▸ **Dataset records**:
☆ ☆ ☆

SRR9274903.asm1 (Gibbons-Lab/2021_microbiome_course_data): Transport, ABC system
Organism: an organism or community that the file does not name
6 reactions and 6 genes.
The model file names no subsystems; reactions are grouped by the subsystem or pathway that their identifiers have in BiGG, VMH, KEGG or MetaCyc.

reaction | equation | compartment | EC | gene rule | PMID
GABA transport via ABC system  periplasm | 4-Aminobutanoate [periplasm] + ATP [cytosol] + H2O [cytosol] -> 4-Aminobutanoate [cytosol] + ADP [cytosol] + H+ [cytosol] + Phosphate [cytosol] | several | - | k141_731_36 | -
Carnosine transport via ABC system  periplasm | ATP [cytosol] + L-Carnosine [periplasm] + H2O [cytosol] -> ADP [cytosol] + L-Carnosine [cytosol] + H+ [cytosol] + Phosphate [cytosol] | several | - | - | -
Phenylacetaldehyde transport via ABC system  periplasm | ATP [cytosol] + H2O [cytosol] + Phenylacetaldehyde [periplasm] -> ADP [cytosol] + H+ [cytosol] + Phenylacetaldehyde [cytosol] + Phosphate [cytosol] | several | - | k141_243_41 | -
Phenyl ethylamine transport via ABC system  periplasm | ATP [cytosol] + H2O [cytosol] + Phenethylamine [periplasm] -> ADP [cytosol] + H+ [cytosol] + Phenethylamine [cytosol] + Phosphate [cytosol] | several | - | k141_243_41 | -
Siroheme transport via ABC system  periplasm to cytosol | ATP [cytosol] + H2O [cytosol] + Siroheme [periplasm] -> ADP [cytosol] + H+ [cytosol] + Phosphate [cytosol] + Siroheme [cytosol] | several | - | k141_242_8 and k141_731_39 | -
Urea transport via ABC system (periplasm) | ATP [cytosol] + H2O [cytosol] + Urea [periplasm] -> ADP [cytosol] + H+ [cytosol] + Phosphate [cytosol] + Urea [cytosol] | several | - | k141_1003_12 or k141_786_67 | -

Genes: k141_731_36, k141_243_41, k141_242_8, k141_731_39, k141_1003_12, k141_786_67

☆ ☆ ☆

▸ **Your objective**:
Your answer must be the line containing "Carnosine transport via" and every line after it through the end of the records above, reproduced exactly and alone.

▸ **Your solution**:
Carnosine transport via ABC system  periplasm | ATP [cytosol] + L-Carnosine [periplasm] + H2O [cytosol] -> ADP [cytosol] + L-Carnosine [cytosol] + H+ [cytosol] + Phosphate [cytosol] | several | - | - | -
Phenylacetaldehyde transport via ABC system  periplasm | ATP [cytosol] + H2O [cytosol] + Phenylacetaldehyde [periplasm] -> ADP [cytosol] + H+ [cytosol] + Phenylacetaldehyde [cytosol] + Phosphate [cytosol] | several | - | k141_243_41 | -
Phenyl ethylamine transport via ABC system  periplasm | ATP [cytosol] + H2O [cytosol] + Phenethylamine [periplasm] -> ADP [cytosol] + H+ [cytosol] + Phenethylamine [cytosol] + Phosphate [cytosol] | several | - | k141_243_41 | -
Siroheme transport via ABC system  periplasm to cytosol | ATP [cytosol] + H2O [cytosol] + Siroheme [periplasm] -> ADP [cytosol] + H+ [cytosol] + Phosphate [cytosol] + Siroheme [cytosol] | several | - | k141_242_8 and k141_731_39 | -
Urea transport via ABC system (periplasm) | ATP [cytosol] + H2O [cytosol] + Urea [periplasm] -> ADP [cytosol] + H+ [cytosol] + Phosphate [cytosol] + Urea [cytosol] | several | - | k141_1003_12 or k141_786_67 | -

Genes: k141_731_36, k141_243_41, k141_242_8, k141_731_39, k141_1003_12, k141_786_67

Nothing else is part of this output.